= Records for the task =
pyruvate fermentation to ethanol II

Organism: Zea mays Ms71
Source: MaizeGDB_E2P2_Ms71 E2P2 pathway table (computationally predicted pathway/genome database)

Identifier: PWY-5486
Synonyms: pyruvic acid fermentation to ethanol II
Pathway class: Pyruvate Fermentation to Ethanol
Linked pathways: pyruvate -> chitin deacetylation
Evidence in the reference record: computational

Summary (from the reference record of this pathway):
Plants need to be able to survive under low oxygen conditions, for example, during flooding. In order to be able to maintain glycolysis under these conditions, they need to regenerate NAD+ through fermentation. There is evidence for the presence of the two enzymes required for the conversion of pyruvate to ethanol via an acetaldehyde intermediate in Arabidopsis [PMID 12857811]. In general, this is a common natural pathway that is also used for the generation of alcoholic beverages and breads. The enzyme pyruvate decarboxylase (PDC) catalyzes the key step of this pathway. This enzyme is common in higher plants and fungi, but is rare in prokaryotes, and completely absent in animals[PMID 9655927]. The only prokaryotes in which PDC activity has been confirmed (as of 2007) are Zymomonas mobilis, Sarcina ventriculi, Clostridium botulinum, Acetobacter species and Erwinia amylovora. While the pathway in mostly known for its occurence in yeast, it is also common in higher plants upon conditions of oxygen deprivation caused by flooding (see sucrose degradation II (sucrose synthase)). General Background This pathway describes a fermentation of pyruvate to ethanol, a common natural pathway that is also used for the generation of alcoholic beverages and breads. The enzyme ENZRXN-12106 (PDC) catalyzes the key step of this pathway. This enzyme is common in higher plants and fungi, but is rare in prokaryotes, and completely absent in animals [PMID 9655927]. The only prokaryotes in which PDC activity has been confirmed (as of 2007) are Zymomonas mobilis, Clostridium ventriculi, Clostridium botulinum, Acetobacter species and Erwinia amylovora. While the pathway in mostly known for its occurence in yeast, it is also common in higher plants upon conditions of oxygen deprivation caused by flooding (see sucrose degradation II (sucrose synthase)).

Reaction steps:
1. H+ + pyruvate => acetaldehyde + CO2 (EC 4.1.1.1; RXN-6161)
   enzyme: pyruvate decarboxylase, encoded by Zm00035ab014140, Zm00035ab084840, Zm00035ab181930, Zm00035ab239720, Zm00035ab344660, Zm00035ab349430, Zm00035ab365230, Zm00035ab451330, Zm00035ab462340
2. acetaldehyde + NADH + H+ <=> ethanol + NAD+ (EC 1.1.1.1; ALCOHOL-DEHYDROG-RXN)
   enzyme: alcohol dehydrogenase, encoded by Zm00035ab007230, Zm00035ab007240, Zm00035ab027330, Zm00035ab027340, Zm00035ab058090, Zm00035ab173770, Zm00035ab191310, Zm00035ab268960, Zm00035ab301780

Genes (18): Zm00035ab014140, Zm00035ab084840, Zm00035ab181930, Zm00035ab239720, Zm00035ab344660, Zm00035ab349430, Zm00035ab365230, Zm00035ab451330, Zm00035ab462340, Zm00035ab007230, Zm00035ab007240, Zm00035ab027330, Zm00035ab027340, Zm00035ab058090, Zm00035ab173770, Zm00035ab191310, Zm00035ab268960, Zm00035ab301780
Cell cycle organisation > DNA replication > preinitiation > MCM replicative DNA helicase complex > component MCM5
Oryza sativa ssp. japonica, MapMan bin assignment (PLAZA 5.0)

Identifier: 13.2.1.2.4
Parent terms: is a Cell cycle organisation > DNA replication > preinitiation > MCM replicative DNA helicase complex

Genes assigned to this bin (1):
- LOC4331016 (DNA replication licensing factor MCM5-like)
# NRTN
Organism: Equus caballus

Receptors in cell-cell communication lists:
- GFRA1: listed by ConnectomeDB2025; inferred from the human pair; PMID 9407096, 9883723
- GFRA2: listed by ConnectomeDB2025; inferred from the human pair; PMID 10829012, 9182803, 9883723
- RET: listed by ConnectomeDB2025; inferred from the human pair; PMID 31392261, 9182803, 9192898
- SDC3: listed by ConnectomeDB2025; inferred from the human pair; PMID 21200028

= Task instructions =
Check all the records above and select each line where the string "cycle" is found.

= Answer section =
Cell cycle organisation > DNA replication > preinitiation > MCM replicative DNA helicase complex > component MCM5
Parent terms: is a Cell cycle organisation > DNA replication > preinitiation > MCM replicative DNA helicase complex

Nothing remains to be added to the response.